Organism: Escherichia coli K-12 MG1655
Source: EcoCyc 27.1

Reaction steps:
1. chorismate <=> isochorismate (EC 5.4.4.2)
   enzyme: isochorismate synthase, encoded by entC (b0593); cofactors: Mg2+; Km chorismate 7 µM, isochorismate 5 µM, chorismate 14 µM; kcat chorismate 0.67 /s, chorismate 2.88 /s, isochorismate 1.8 /s; evidence: experimental, PMID 2536681, 4928016, 2684979, 2139795, 20079748. Note: The equilibrium constant for the reaction is 0.56, lying towards the side of chorismate [PMID 2139795].
   enzyme: isochorismate synthase, encoded by menF (b2265); cofactors: Mg2+; inhibited by 2-mercaptoethanol, N-ethylmaleimide, L-dithiothreitol; Km chorismate 166.9 µM, chorismate 192 µM, chorismate 195 µM, isochorismate 119 µM; kcat chorismate 0.35 /s, chorismate 1.33 /s; evidence: experimental, PMID 8764478, 9150206, 9795253, 17240978
2. H+ + isochorismate + 2-oxoglutarate => 2-succinyl-5-enolpyruvoyl-6-hydroxy-3-cyclohexene-1-carboxylate + CO2 (EC 2.2.1.9)
   enzyme: 2-succinyl-5-enolpyruvyl-6-hydroxy-3-cyclohexene-1-carboxylate synthase, encoded by menD (b2264); cofactors: thiamine diphosphate, Mg2+, Mn2+; inhibited by tetrahydrothiamine diphosphate; Km 2-oxoglutarate 2.9 µM, isochorismate 0.08 µM, 2-oxoglutarate 9.9 µM, isochorismate 0.053 µM, 2-oxoglutarate 1.5 µM; kcat 2-oxoglutarate 0.286667 /s, isochorismate 0.336667 /s, isochorismate 0.283333 /s, 2-oxoglutarate 0.075 /s, isochorismate 0.05 /s; evidence: experimental, PMID 7026552, 17760421, 6337125, 21928762, 20199062, 30341164. Note: Association and dissociation constants were measured for thiamine diphosphate (1.3 - 1.39 x 10^-8 M) and oxoglutarate (1.19 - 7.5 x 10^-8 M) [PMID 19703421].
3. 2-succinyl-5-enolpyruvoyl-6-hydroxy-3-cyclohexene-1-carboxylate => (1R,6R)-6-hydroxy-2-succinylcyclohexa-2,4-diene-1-carboxylate + pyruvate (EC 4.2.99.20)
   enzyme: (1R,6R)-2-succinyl-6-hydroxy-2,4-cyclohexadiene-1-carboxylate synthase, encoded by menH (b2263); Km 2-succinyl-5-enolpyruvoyl-6-hydroxy-3-cyclohexene-1-carboxylate 10.1 µM, 2-succinyl-5-enolpyruvoyl-6-hydroxy-3-cyclohexene-1-carboxylate 19.1 µM, 2-succinyl-5-enolpyruvoyl-6-hydroxy-3-cyclohexene-1-carboxylate 8.3 µM; kcat 2-succinyl-5-enolpyruvoyl-6-hydroxy-3-cyclohexene-1-carboxylate 147 /s, 2-succinyl-5-enolpyruvoyl-6-hydroxy-3-cyclohexene-1-carboxylate 167 /s; evidence: experimental, PMID 18284213. Note: MenH was found to be a very efficient enzyme, with Kcat/KM = 2.0 x 10^7 M^-1s^-1. It does not appear to require the presence of a cofactor or divalent cation for activity [PMID 18284213].
4. (1R,6R)-6-hydroxy-2-succinylcyclohexa-2,4-diene-1-carboxylate => 2-succinylbenzoate + H2O (EC 4.2.1.113)
   enzyme: o-succinylbenzoate synthase, encoded by menC (b2261); cofactors: Mg2+; Km (1R,6R)-6-hydroxy-2-succinylcyclohexa-2,4-diene-1-carboxylate 16 µM; evidence: experimental, PMID 6337125, 10194342, 11403626
5. ATP + 2-succinylbenzoate + coenzyme A => AMP + diphosphate + 4-(2'-carboxyphenyl)-4-oxobutyryl-CoA (EC 6.2.1.26)
   enzyme: o-succinylbenzoate—CoA ligase, encoded by menE (b2260); cofactors: Mg2+; inhibited by diethylpyrocarbonate, Fe2+, Hg2+; Km 2-succinylbenzoate 1 µM, coenzyme A 360 µM, 2-succinylbenzoate 16 µM, ATP 73.5 µM; kcat 2-succinylbenzoate 0.766667 /s; evidence: experimental, PMID 6754698, 8626063, 8955296, 9324253, 26394156
6. H+ + 4-(2'-carboxyphenyl)-4-oxobutyryl-CoA => 1,4-dihydroxy-2-naphthoyl-CoA + H2O (EC 4.1.3.36)
   enzyme: 1,4-dihydroxy-2-naphthoyl-CoA synthase, encoded by menB (b2262); cofactors: hydrogen carbonate; inhibited by nitrate (competitive), 1,4-dihydroxy-2-naphthoyl-CoA (competitive); Km 4-(2'-carboxyphenyl)-4-oxobutyryl-CoA 25.9 µM; kcat 4-(2'-carboxyphenyl)-4-oxobutyryl-CoA 0.062 /s, 4-(2'-carboxyphenyl)-4-oxobutyryl-CoA 620 /s; evidence: experimental, PMID 6117313, 6754698, 1629162, 7045104, 20643650, 21627110, 21830810. Note: Nitrate is a competitive inhibitor with respect to the bicarbonate cofactor [PMID 20643650].  MenB and DHNA-CoA form a tight complex with a dissociation constant of less than 500 nM [PMID 21627110].
7. 1,4-dihydroxy-2-naphthoyl-CoA + H2O => H+ + 2-carboxy-1,4-naphthoquinol + coenzyme A (EC 3.1.2.28)
   enzyme: 1,4-dihydroxy-2-naphthoyl-CoA hydrolase, encoded by menI (b1686); Km benzoyl-CoA 25 µM, 1-hydroxy-2-naphthoyl-CoA 8 µM, 1,4-dihydroxy-2-naphthoyl-CoA 2.5 µM; kcat benzoyl-CoA 17.7 /s, 1-hydroxy-2-naphthoyl-CoA 14.8 /s, 1,4-dihydroxy-2-naphthoyl-CoA 6.2 /s; evidence: experimental, PMID 23564174, 24992697, 25010423. Note: The enzyme also has significant hydrolytic activity towards other aryl-CoA thioester substrates, but little activity towards acyl-CoA thioesters [PMID 23564174]. The substrate range was further investigated in [PMID 24992697].

Genes (8): entC, menF, menD, menH, menC, menE, menB, menI

This is the pathway 2-carboxy-1,4-naphthoquinol biosynthesis

Identifier: PWY-5837
Pathway class: 1,4-Dihydroxy-2-Naphthoate Biosynthesis
Part of: superpathway of chorismate metabolism; superpathway of menaquinol-8 biosynthesis I
Linked pathways: 2-carboxy-1,4-naphthoquinol -> demethylmenaquinol-8 biosynthesis I; chorismate -> chorismate biosynthesis I
Evidence: experimental

Summary:
General Background

2-carboxy-1,4-naphthoquinol (DHNA) is a branch point metabolite leading to the biosynthesis of menaquinone (vitamin K2, in bacteria), phylloquinone (vitamin K1, in plants), and many plant pigments, including some two-ring naphthoquinones (such as lawsone and 5-hydroxy-1,4-naphthoquinone) and the three-ring anthraquinones (such as alizarin and munjistin). These pigments are mostly found in the plant family Rubiaceae, where at least some of them are phytoalexins involved in plant defense. Many of these pigments were used as dyes since the early human history. Menaquinone (MK) or vitamin K2 is an essential nutrient for mammals as they are unable to synthesize it. 

The benzenoid ring (or A ring) of DHNA is derived from chorismate, synthesized via the shikimate pathway. The quinone ring (or B ring) of DHNA is formed by addition of 2-oxoglutarate. 

About This Pathway

The first step of the pathway, conversion of chorismate to isochorismate, is also the first step in the biosynthesis of enterobactin. E. coli encodes two enzymes that are able to catalyze this reaction; MenF is specific for this pathway. 

Addition of the succinic semialdehyde moiety of 2-oxoglutarate to isochorismate, catalyzed by MenD, results in the formation of the unstable compound SEPHCHC. A pyruvoyl group is subsequently eliminated by MenH, resulting in the prearomatic compound SHCHC. It has been shown that SEPHCHC also undergoes a spontaneous isomerization to iso-SEPHCHC, though it is still not known whether this isomer is also an acceptable substrate for MenH [PMID 35901288].

Dehydration of SEPHCHC by MenC results in the benzenoid aromatic compound 2-succinylbenzoate. In a reaction that requires ATP hydrolysis, MenE subsequently generates o-succinylbenzoyl-CoA. A dehydration reaction catalyzed by MenB results in the formation of DHNA-CoA. The final reaction, hydrolysis of DHNA-CoA to form 2-carboxy-1,4-naphthoquinol, was recently found to be catalyzed by 1,4-dihydroxy-2-naphthoyl-CoA hydrolase [PMID 23564174].

Reviewed in Meganathan, R. and O. Kwon (2009) "Biosynthesis of Menaquinone (Vitamin K2) and Ubiquinone (Coenzyme Q)." EcoSal 3.6.3.3.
※
*Work to complete:*
If a line comes after the one containing "pyruvate (EC 4.2.99.20)", leave it out; set down every line of the data before it, and that line itself, exactly.

*Solution:*
Organism: Escherichia coli K-12 MG1655
Source: EcoCyc 27.1

Reaction steps:
1. chorismate <=> isochorismate (EC 5.4.4.2)
   enzyme: isochorismate synthase, encoded by entC (b0593); cofactors: Mg2+; Km chorismate 7 µM, isochorismate 5 µM, chorismate 14 µM; kcat chorismate 0.67 /s, chorismate 2.88 /s, isochorismate 1.8 /s; evidence: experimental, PMID 2536681, 4928016, 2684979, 2139795, 20079748. Note: The equilibrium constant for the reaction is 0.56, lying towards the side of chorismate [PMID 2139795].
   enzyme: isochorismate synthase, encoded by menF (b2265); cofactors: Mg2+; inhibited by 2-mercaptoethanol, N-ethylmaleimide, L-dithiothreitol; Km chorismate 166.9 µM, chorismate 192 µM, chorismate 195 µM, isochorismate 119 µM; kcat chorismate 0.35 /s, chorismate 1.33 /s; evidence: experimental, PMID 8764478, 9150206, 9795253, 17240978
2. H+ + isochorismate + 2-oxoglutarate => 2-succinyl-5-enolpyruvoyl-6-hydroxy-3-cyclohexene-1-carboxylate + CO2 (EC 2.2.1.9)
   enzyme: 2-succinyl-5-enolpyruvyl-6-hydroxy-3-cyclohexene-1-carboxylate synthase, encoded by menD (b2264); cofactors: thiamine diphosphate, Mg2+, Mn2+; inhibited by tetrahydrothiamine diphosphate; Km 2-oxoglutarate 2.9 µM, isochorismate 0.08 µM, 2-oxoglutarate 9.9 µM, isochorismate 0.053 µM, 2-oxoglutarate 1.5 µM; kcat 2-oxoglutarate 0.286667 /s, isochorismate 0.336667 /s, isochorismate 0.283333 /s, 2-oxoglutarate 0.075 /s, isochorismate 0.05 /s; evidence: experimental, PMID 7026552, 17760421, 6337125, 21928762, 20199062, 30341164. Note: Association and dissociation constants were measured for thiamine diphosphate (1.3 - 1.39 x 10^-8 M) and oxoglutarate (1.19 - 7.5 x 10^-8 M) [PMID 19703421].
3. 2-succinyl-5-enolpyruvoyl-6-hydroxy-3-cyclohexene-1-carboxylate => (1R,6R)-6-hydroxy-2-succinylcyclohexa-2,4-diene-1-carboxylate + pyruvate (EC 4.2.99.20)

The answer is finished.